When you reach that critical scale-up stage — experts say it often hits at $5 million in sales and 30 employees — what does the management evidence say about what makes great entrepreneurial teams tick? Considering how much research has been conducted on team performance, less than you think.

Team Size and Diversity

Take team size. What research has been done on team size and new venture performance is equivocal. Some suggest larger teams lead to better performance due to their ability to handle complex situations. Others suggest smaller teams boost performance due to their ability to integrate different outlooks.

Same with diversity. In the corporate world at least, it’s generally thought that diverse teams — with their wide range of skills and perspectives — outperform less diverse teams. Indeed, studies have identified a positive relationship between the diversity in the functional backgrounds of venture team members and new venture performance. But other studies have found no such relationship, or even a negative one. There’s the argument that diverse entrepreneurial teams can actually sputter because of the need to spend so much time and energy defusing emotional conflicts and trying to reach consensus.

It’s a similar story with the educational diversity of new venture teams and firm performance: no clear answer.

How about gender diversity? This one is tricky. It’s been shown that female entrepreneurs identify fewer market opportunities than their male counterparts. You might conclude that any increased gender diversity of new venture teams may have a neutral or even a negative effect on identifying market opportunities, an important consideration during the scaling-up stage.

Not so fast — a study of gender diverse venture teams in the most entrepreneurially vibrant region in China tells a more promising story. It found that the gender diversity of an entrepreneurial team is positively associated with the venture’s innovation performance. What’s the connection? It seems that having women on male-dominated entrepreneurial teams allows all team members greater freedom to provide unique insights into key tasks that new venture teams have to deal with.

Escalation of Commitment

But there’s another way of looking at new venture teams, besides skills, size, or diversity. If you’re a founder, what sort of top management team would help you make better decisions when the pressure is really on?

Here’s a common scenario: you’re at a crucial point in your young firm’s development. Your key product is faltering in the market. Your investors advise you to cut bait and pivot to another product or business model. But you just can’t bear to turn your back on years of development and seed money. Instead, you decide to double down. This psychological jujitsu is known as the escalation of commitment — better known as “throwing good money after bad.” When you feel the need to justify your original decision, hope springs eternal.

According to new research, this escalation of commitment in an entrepreneurial setting is partly fed by group emotions and social pressures. In particular, researchers found that the level of hope among a new venture’s team members — more than their fear of financial loss — determined whether they escalated their commitment and kept investing in a faltering venture rather than calling it quits.

Part of this may be explained by the fact that entrepreneurial teams often have very strong bonds of friendship. Team members have been through a lot together. They don’t want the adventure to end. As a result, they may be blind to the business reality that the venture has to wind down or change drastically.

The takeaway here is that emotions are a critical but underappreciated aspect of new venture management and decision-making.
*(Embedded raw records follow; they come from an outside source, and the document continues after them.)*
One subsystem of KBase model GCF_000284295.1, a genome-scale metabolic model of Actinoplanes missouriensis 431: 13 reactions and 25 genes.
The model file names no subsystems; reactions are grouped by the subsystem or pathway that their identifiers have in BiGG, VMH, KEGG or MetaCyc.

1. nitrite transport in via proton symport, reversible
   H+ [extracellular space] + Nitrite [extracellular space] ⇌ H+ [cytosol] + Nitrite [cytosol]
   Genes: AMIS_RS18965 and AMIS_RS15115

2. Cadmium-translocating P-type ATPase, EC 3.6.3.3, 3.6.3.46, 3.A.3.-.-
   H2O [cytosol] + ATP [cytosol] + Cd2+ [cytosol] → ADP [cytosol] + Phosphate [cytosol] + H+ [cytosol] + Cd2+ [extracellular space]
   Genes: AMIS_RS28485 and AMIS_RS03290

3. FMNH2-dependent monooxygenase (sulfoacetate)
   O2 + FMNH2 + Sulfoacetate → H2O + Glyoxalate + FMN + H+ + Sulfite  (cytosol)
   Genes: AMIS_RS18845 and AMIS_RS16840 and AMIS_RS19485

4. phosphate-transporting ATPase, EC 3.6.3.27, 3.A.1.7.-, 7.3.2.1
   H2O [cytosol] + ATP [cytosol] + Phosphate [extracellular space] ⇌ ADP [cytosol] + 2 Phosphate [cytosol] + H+ [cytosol]
   Genes: AMIS_RS27415 and AMIS_RS37930 and AMIS_RS37945 and AMIS_RS37940 and AMIS_RS37935

5. zinc transport via ABC system, EC 3.A.1.15.-, 7.2.2.s
   H2O [cytosol] + ATP [cytosol] + Zn2+ [extracellular space] → ADP [cytosol] + Phosphate [cytosol] + Zn2+ [cytosol] + H+ [cytosol]
   Genes: AMIS_RS13815 and AMIS_RS06075 and AMIS_RS13805 and AMIS_RS22425 and AMIS_RS13885 and AMIS_RS06070 and AMIS_RS13875 and AMIS_RS06080

6. K(+)-importing ATPase, EC 3.6.3.10, 3.6.3.12, 7.2.2.d
   H2O [cytosol] + ATP [cytosol] + K+ [extracellular space] → ADP [cytosol] + Phosphate [cytosol] + H+ [cytosol] + K+ [cytosol]
   Genes: AMIS_RS08785 or AMIS_RS08780 or AMIS_RS08790

7. FMN-dependent monooxygenase (taurine), EC 1.14.14.5
   O2 + Taurine + FMNH2 → H2O + FMN + H+ + Sulfite + Aminoacetaldehyde  (cytosol)
   Genes: AMIS_RS18845 and AMIS_RS16840 and AMIS_RS19485

8. sulfate-transporting ATPase, EC 3.6.3.25
   H2O [cytosol] + ATP [cytosol] + Sulfate [extracellular space] → ADP [cytosol] + Phosphate [cytosol] + Sulfate [cytosol] + H+ [cytosol]
   Genes: AMIS_RS09310 or AMIS_RS25955

9. ATP phosphohydrolase (ferric-ion-transporting), EC 3.6.3.30, 7.2.2.e
   H2O [cytosol] + ATP [cytosol] + fe3 [extracellular space] → ADP [cytosol] + Phosphate [cytosol] + H+ [cytosol] + fe3 [cytosol]

10. Mercury (Hg+2) ABC transporter
   H2O [cytosol] + ATP [cytosol] + Hg2+ [cytosol] → ADP [cytosol] + Phosphate [cytosol] + H+ [cytosol] + Hg2+ [extracellular space]
   Genes: AMIS_RS28485 and AMIS_RS03290

11. FMNH2-dependent monooxygenase (ethanesulfonate)
   O2 + FMNH2 + ethanesulfonate → H2O + FMN + H+ + Acetaldehyde + Sulfite  (cytosol)
   Genes: AMIS_RS18845 and AMIS_RS16840 and AMIS_RS19485

12. thiosulfate transport via ABC system, EC 3.6.3.25, 7.3.2.d
   H2O [cytosol] + ATP [cytosol] + H2S2O3 [extracellular space] → ADP [cytosol] + Phosphate [cytosol] + H+ [cytosol] + H2S2O3 [cytosol]
   Genes: AMIS_RS25955

13. FMNH2-dependent monooxygenase, EC 1.14.14.5
   O2 + FMNH2 + Isethionate → H2O + FMN + H+ + Sulfite + Glycolaldehyde  (cytosol)
   Genes: AMIS_RS18845 and AMIS_RS16840 and AMIS_RS19485

Subsystem: Inorganic Ion Transport and Metabolism
Pathway: Starch and sucrose metabolism - Mesorhizobium sp. AR10
KEGG pathway mesu00500
Organism: Mesorhizobium sp. AR10 (Prokaryotes > Bacteria > Alphaproteobacteria > Mesorhizobium)
Only part of this genome's gene assignments is listed here.
Class: Metabolism > Carbohydrate metabolism

[Glycogen biosynthesis, glucose-1P => glycogen/starch (module M00854, complete in this genome)]
1) D-Glucose 1-phosphate => UDP-glucose. UTP + D-Glucose 1-phosphate <=> Diphosphate + UDP-glucose (R00289, EC 2.7.7.9). Catalysed by UTP--glucose-1-phosphate uridylyltransferase: galU (LHFGNBLO_000479), galU (LHFGNBLO_002155).
2) UDP-glucose => Amylose. Reaction R00292. No gene of this genome is placed on this step.
3) From the substrate of step 1: D-Glucose 1-phosphate => ADP-glucose. ATP + D-Glucose 1-phosphate <=> Diphosphate + ADP-glucose (R00948, EC 2.7.7.27). Catalysed by glucose-1-phosphate adenylyltransferase: glgC (LHFGNBLO_005332).
4) ADP-glucose => Amylose. ADP-glucose + Amylose <=> ADP + Amylose (R02421, EC 2.4.1.21). Catalysed by starch synthase: glgA (LHFGNBLO_005331).
5) Amylose <=> Starch (R02110, EC 2.4.1.18). Catalysed by 1,4-alpha-glucan branching enzyme: glgB (LHFGNBLO_005333).

[Further reactions]
* Starch => D-Glucose 1-phosphate. Starch + Orthophosphate <=> Amylose + D-Glucose 1-phosphate (R02111, EC 2.4.1.1). Catalysed by glycogen debranching enzyme: glgX (LHFGNBLO_005329).
* D-Glucose 1-phosphate <=> D-Glucose 6-phosphate (R08639, EC 5.4.2.2). Catalysed by phosphomannomutase / phosphoglucomutase: LHFGNBLO_005321.
* D-Glucose => D-Glucose 6-phosphate. ATP + D-Glucose <=> ADP + D-Glucose 6-phosphate (R00299, EC 2.7.1.2). Catalysed by glucokinase: LHFGNBLO_005667.
* D-Glucose 6-phosphate <=> D-Fructose 6-phosphate (R00771, EC 5.3.1.9). Catalysed by glucose-6-phosphate isomerase: pgi (LHFGNBLO_000387).
* alpha,alpha'-Trehalose 6-phosphate => alpha,alpha-Trehalose. alpha,alpha'-Trehalose 6-phosphate + H2O <=> alpha,alpha-Trehalose + Orthophosphate (R02778, EC 3.1.3.12). Catalysed by trehalose 6-phosphate phosphatase: otsB (LHFGNBLO_004020).
* Cellulose => Cellodextrin. Cellulose + H2O <=> Cellulose + Cellodextrin (R11307, EC 3.2.1.4). Catalysed by endoglucanase: LHFGNBLO_001462.
* Cellodextrin <=> Cellobiose (R11308, EC 3.2.1.4). Catalysed by endoglucanase: LHFGNBLO_001462.
* Maltose => D-Glucose. Maltose + H2O <=> 2 D-Glucose (R00028, EC 3.2.1.20). Catalysed by alpha-glucosidase: LHFGNBLO_005328.
* Sucrose => D-Glucose + D-Fructose. Sucrose + H2O <=> D-Fructose + D-Glucose (R00801, EC 3.2.1.20). Catalysed by alpha-glucosidase: LHFGNBLO_005328.
* UDP-glucose => Cellulose. UDP-glucose + Cellulose <=> UDP + Cellulose (R02889, EC 2.4.1.12). Catalysed by cellulose synthase (UDP-forming): bcsA (LHFGNBLO_004902).

[Modules complete in this genome]
* Glycogen biosynthesis, glucose-1P => glycogen/starch (M00854)
beta-alanine biosynthesis II in an organism or community that the file does not name
Subsystem of R_gnavus (DriesClose/Validation-PaRMMoSaHN), a genome-scale metabolic model of an organism or community that the file does not name. It holds 3 reactions and 3 genes.

1. 3-hydroxypropanoate:NAD+ oxidoreductase, EC 1.1.1.59
   NAD + Hydracrylic acid <-> H+ + NADH + 3-Oxopropanoate  (cytosol)
   Genes: BPNJPA_00800 or BPNJPA_12475

2. L-Alanine:3-oxopropanoate aminotransferase, EC 2.6.1.18
   L-Alanine + 3-Oxopropanoate <-> Pyruvate + beta-Alanine  (cytosol)
   Genes: BPNJPA_09905

3. L-Alanine:3-oxopropanoate aminotransferase, EC 2.6.1.18
   L-Alanine + 3-Oxo-2-methylpropanoate <-> Pyruvate + L-3-Amino-isobutyrate  (cytosol)
   Genes: BPNJPA_09905

Genes: BPNJPA_09905, BPNJPA_00800, BPNJPA_12475
- 2-Acyl-sn-glycero-3-phosphoglycerol (n-C12:0) + ATP + Dodecanoate (n-C12:0) → Phosphatidylglycerol (didodecanoyl, n-C12:0) + Diphosphate + AMP in the cytoplasm. 2-acyl-glycerophospho-glycerol acyltransferase (n-C12:0), encoded by G_WP_063954581__46__1 [WP_063954581.1] or G_WP_081259965__46__1 [WP_081259965.1] or G_WP_063956336__46__1 [WP_063956336.1] or G_WP_155739240__46__1 [WP_155739240.1] or G_WP_063953194__46__1 [WP_063953194.1] or G_WP_063953911__46__1 [WP_063953911.1]. MetaNetX MNXR94771.
- H2O + 1-hexadec-9-enoyl-sn-glycerol 3-phosphate → H+ + Glycerol 3-phosphate + Hexadecenoate (n-C16:1) in the periplasm. Lysophospholipase L1 (2-acylglycerophosphotidate, n-C16:1) (periplasm), encoded by G_WP_063953508__46__1 [WP_063953508.1]. MetaNetX MNXR101145.
- H2O + 1-hexadecanoyl-sn-glycerol 3-phosphate → Hexadecanoate (n-C16:0) + H+ + Glycerol 3-phosphate in the periplasm. Lysophospholipase L1 (2-acylglycerophosphotidate, n-C16:0) (periplasm) (EC 3.1.1.5), encoded by G_WP_063953508__46__1 [WP_063953508.1]. MetaNetX MNXR101144.
- 2-tetradecanoyl-sn-glycerol 3-phosphate + H2O → 2 H+ + Glycerol 3-phosphate + Tetradecanoate (n-C14:0) in the cytoplasm. Lysophospholipase L2 (2-acylglycerophosphotidate, n-C14:0) (EC 3.1.1.5), encoded by G_WP_063953508__46__1 [WP_063953508.1]. MetaNetX MNXR101163.
- 2-Acyl-sn-glycero-3-phosphoethanolamine (n-C14:0) + ATP + Tetradecanoate (n-C14:0) → Diphosphate + Phosphatidylethanolamine (ditetradecanoyl, n-C14:0) + AMP in the cytoplasm. 2-acyl-glycerophospho-ethanolamine acyltransferase (n-C14:0), encoded by G_WP_063954581__46__1 [WP_063954581.1] or G_WP_081259965__46__1 [WP_081259965.1] or G_WP_063956336__46__1 [WP_063956336.1] or G_WP_155739240__46__1 [WP_155739240.1] or G_WP_063953194__46__1 [WP_063953194.1] or G_WP_063953911__46__1 [WP_063953911.1]. MetaNetX MNXR94758.
- ATP + Tetradecanoate (n-C14:0) + 2-Acyl-sn-glycero-3-phosphoglycerol (n-C14:0) → Diphosphate + AMP + Phosphatidylglycerol (ditetradecanoyl, n-C14:0) in the cytoplasm. 2-acyl-glycerophospho-glycerol acyltransferase (n-C14:0), encoded by G_WP_063954581__46__1 [WP_063954581.1] or G_WP_081259965__46__1 [WP_081259965.1] or G_WP_063956336__46__1 [WP_063956336.1] or G_WP_155739240__46__1 [WP_155739240.1] or G_WP_063953194__46__1 [WP_063953194.1] or G_WP_063953911__46__1 [WP_063953911.1]. MetaNetX MNXR94772.
- 2-hexadecanoyl-sn-glycerol 3-phosphate + H2O → 2 H+ + Glycerol 3-phosphate + Hexadecanoate (n-C16:0) in the cytoplasm. Lysophospholipase L2 (2-acylglycerophosphotidate, n-C16:0) (EC 3.1.1.5), encoded by G_WP_063953508__46__1 [WP_063953508.1]. MetaNetX MNXR101165.
- H2O + 2-hexadec-9-enoyl-sn-glycerol 3-phosphate → 2 H+ + Hexadecenoate (n-C16:1) + Glycerol 3-phosphate in the cytoplasm. Lysophospholipase L2 (2-acylglycerophosphotidate, n-C16:1), encoded by G_WP_063953508__46__1 [WP_063953508.1]. MetaNetX MNXR101166.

We learned from Jana Raver of Smith School of Business how important it is for individual entrepreneurs to manage their emotions and re-frame setbacks as learning events in order to be resilient. New venture teams must be adept at emotional management as well.

Particularly when they reach critical forks in the road — and scaling is certainly one of them — entrepreneurs need to understand and harness their team members’ emotions. Otherwise, those emotions could lead them down the garden path of ruin.

 

Alan Morantz is editor of Smith Business Insight.